Dataset items:
=== Section Start ===

# Cardiolipin Biosynthesis CL(20:5(5Z,8Z,11Z,14Z,17Z)/20:2(11Z,14Z)/18:1(9Z)/18:0) (SMP0330192)

Organism: Mus musculus
Category: Metabolite Pathway / Metabolic

## Reactions among these elements
1. Dihydroxyacetone phosphate + NADH => Glycerol 3-phosphate + NAD; enzyme: Glycerol-3-phosphate dehydrogenase [NAD(+)], cytoplasmic (Gpd1)
2. Eicosapentaenoyl-CoA + Glycerol 3-phosphate => Coenzyme A + LysoPA(20:5(5Z,8Z,11Z,14Z,17Z)/0:0); enzyme: Glycerol-3-phosphate acyltransferase (Gpam)

## Proteins
Glycerol-3-phosphate dehydrogenase [NAD(+)], cytoplasmic (Gpd1, P13707); Glycerol-3-phosphate dehydrogenase [NAD(+)], cytoplasmic (Gpd1, Q5DTS5); 1-Acyl-sn-glycerol-3-phosphate acyltransferase epsilon (Agpat5, Q9D1E8); 1-acyl-sn-glycerol-3-phosphate acyltransferase epsilon (Agpat5, Q8CGN6); Phosphatidate cytidylyltransferase 2 (Cds2, Q99L43); Phosphatidate cytidylyltransferase 2 (Cds2, Q6NSU1); CDP-diacylglycerol--glycerol-3-phosphate 3-phosphatidyltransferase, mitochondrial (Pgs1, Q8BHF7); CDP-diacylglycerol--glycerol-3-phosphate 3-phosphatidyltransferase, mitochondrial (Pgs1, Q8R4R7); Phosphatidylglycerophosphatase and protein-tyrosine phosphatase 1 (Ptpmt1, Q66GT5); Phosphatidylglycerophosphatase and protein-tyrosine phosphatase 1 (Ptpmt1, Q9D622); Glycerol-3-phosphate acyltransferase; Cardiolipin synthase

## Genes in the diagram
Gpam, Crls1

## Metabolites
CDP-DG(18:1(9Z)/18:0); Coenzyme A; Cytidine monophosphate; Cytidine triphosphate; Dihydroxyacetone phosphate; Eicosadienoyl-CoA; Eicosapentaenoyl-CoA; Glycerol 3-phosphate; Hydrogen Ion; LysoPA(20:5(5Z,8Z,11Z,14Z,17Z)/0:0); NAD; NADH; PA(20:5(5Z,8Z,11Z,14Z,17Z)/20:2(11Z,14Z)); PG(16:0/16:0); Phosphate; Pyrophosphate; Water

## Summary
Cardiolipin (CL) is an important component of the inner mitochondrial membrane where it constitutes about 20% of the total lipid composition. It is essential for the optimal function of numerous enzymes that are involved in mitochondrial energy metabolism (Wikipedia). Cardiolipin biosynthesis occurs mainly in the mitochondria, but there also exists an alternative synthesis route for CDP-diacylglycerol that takes place in the endoplasmic reticulum. This second route may supplement this pathway. All membrane-localized enzymes are coloured dark green in the image. First, dihydroxyacetone phosphate (or glycerone phosphate) from glycolysis is used by the cytosolic enzyme glycerol-3-phosphate dehydrogenase [NAD(+)] to synthesize sn-glycerol 3-phosphate. Second, the mitochondrial outer membrane enzyme glycerol-3-phosphate acyltransferase esterifies an acyl-group to the sn-1 position of sn-glycerol 3-phosphate to form 1-acyl-sn-glycerol 3-phosphate (lysophosphatidic acid or LPA). Third, the enzyme 1-acyl-sn-glycerol-3-phosphate acyltransferase converts LPA into phosphatidic acid (PA or 1,2-diacyl-sn-glycerol 3-phosphate) by esterifying an acyl-group to the sn-2 position of the glycerol backbone. PA is then transferred to the inner mitochondrial membrane to continue cardiolipin synthesis. Fourth, magnesium-dependent phosphatidate cytidylyltransferase catalyzes the conversion of PA into CDP-diacylglycerol. Fifth, CDP-diacylglycerol--glycerol-3-phosphate 3-phosphatidyltransferase synthesizes phosphatidylglycerophosphate (PGP). Sixth, phosphatidylglycerophosphatase and protein-tyrosine phosphatase dephosphorylates PGP to form phosphatidylglycerol (PG). Last, cardiolipin synthase catalyzes the synthesis of cardiolipin by transferring a phosphatidyl group from a second CDP-diacylglycerol to PG. It requires a divalent metal cation cofactor.

## References
PMID 3027100, PMID 3755721, PMID 3015943, PMID 1721057, PMID 16682971, PMID 16141072
Cofactor and Prosthetic Group Biosynthesis in Shewanella woodyi ATCC 51908
Subsystem of KBase model GCF_000019525.1, a genome-scale metabolic model of Shewanella woodyi ATCC 51908. It holds 6 reactions and 9 genes.
The model file names no subsystems; reactions are grouped by the subsystem or pathway that their identifiers have in BiGG, VMH, KEGG or MetaCyc.

- S-Adenosyl-L-methionine + S + Dethiobiotin → L-Methionine + H+ + BIOT + 5'-Deoxyadenosine in the cytosol. Biotin synthase (EC 2.8.1.6), encoded by SWOO_RS09575.
- NADH + H+ + 2-C-methyl-D-erythritol2-4-cyclodiphosphate → H2O + NAD + 1-Hydroxy-2-methyl-2-butenyl 4-diphosphate in the cytosol. 2C-methyl-D-erythritol 2,4 cyclodiphosphate dehydratase, encoded by SWOO_RS07855.
- 3 Fumarate + ProtoporphyrinogenIX ⇌ 3 Succinate + Protoporphyrin in the cytosol. protoporphyrinogen oxidase (anaerobic) (EC 1.3.3.4), encoded by SWOO_RS00135 and SWOO_RS00125 and SWOO_RS04060.
- ATP + L-Tyrosine + L-Cysteine + 1-deoxy-D-xylulose5-phosphate → H2O + CO2 + PPi + AMP + L-Alanine + 2 H+ + 4-Methyl-5--2-phosphoethyl-thiazole + 4-Hydroxy-benzylalcohol in the cytosol. thiazole phosphate synthesis, encoded by SWOO_RS13345 and SWOO_RS13335 and SWOO_RS02925 and SWOO_RS13340.
- H2O + NAD + AIR → NADH + 2 Formate + 4 H+ + 4-Amino-5-phosphomethyl-2-methylpyrimidine in the cytosol. 4-amino-2-methyl-5-phosphomethylpyrimidine synthetase, no gene assigned.
- S-Adenosyl-L-methionine + 2-Demethylmenaquinone 8 → S-Adenosyl-homocysteine + H+ + Menaquinone 8 in the cytosol. S-adenosylmethione:2-demethylmenaquinone methyltransferase, no gene assigned.

Genes: SWOO_RS09575, SWOO_RS07855, SWOO_RS00135, SWOO_RS00125, SWOO_RS04060, SWOO_RS13345, SWOO_RS13335, SWOO_RS02925, SWOO_RS13340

=== Section End ===

Prompt
The answer must be the line containing "- ATP + L-Tyrosine" and every line after it to the end of the records, repeated exactly.

Answer area
- ATP + L-Tyrosine + L-Cysteine + 1-deoxy-D-xylulose5-phosphate → H2O + CO2 + PPi + AMP + L-Alanine + 2 H+ + 4-Methyl-5--2-phosphoethyl-thiazole + 4-Hydroxy-benzylalcohol in the cytosol. thiazole phosphate synthesis, encoded by SWOO_RS13345 and SWOO_RS13335 and SWOO_RS02925 and SWOO_RS13340.
- H2O + NAD + AIR → NADH + 2 Formate + 4 H+ + 4-Amino-5-phosphomethyl-2-methylpyrimidine in the cytosol. 4-amino-2-methyl-5-phosphomethylpyrimidine synthetase, no gene assigned.
- S-Adenosyl-L-methionine + 2-Demethylmenaquinone 8 → S-Adenosyl-homocysteine + H+ + Menaquinone 8 in the cytosol. S-adenosylmethione:2-demethylmenaquinone methyltransferase, no gene assigned.

Genes: SWOO_RS09575, SWOO_RS07855, SWOO_RS00135, SWOO_RS00125, SWOO_RS04060, SWOO_RS13345, SWOO_RS13335, SWOO_RS02925, SWOO_RS13340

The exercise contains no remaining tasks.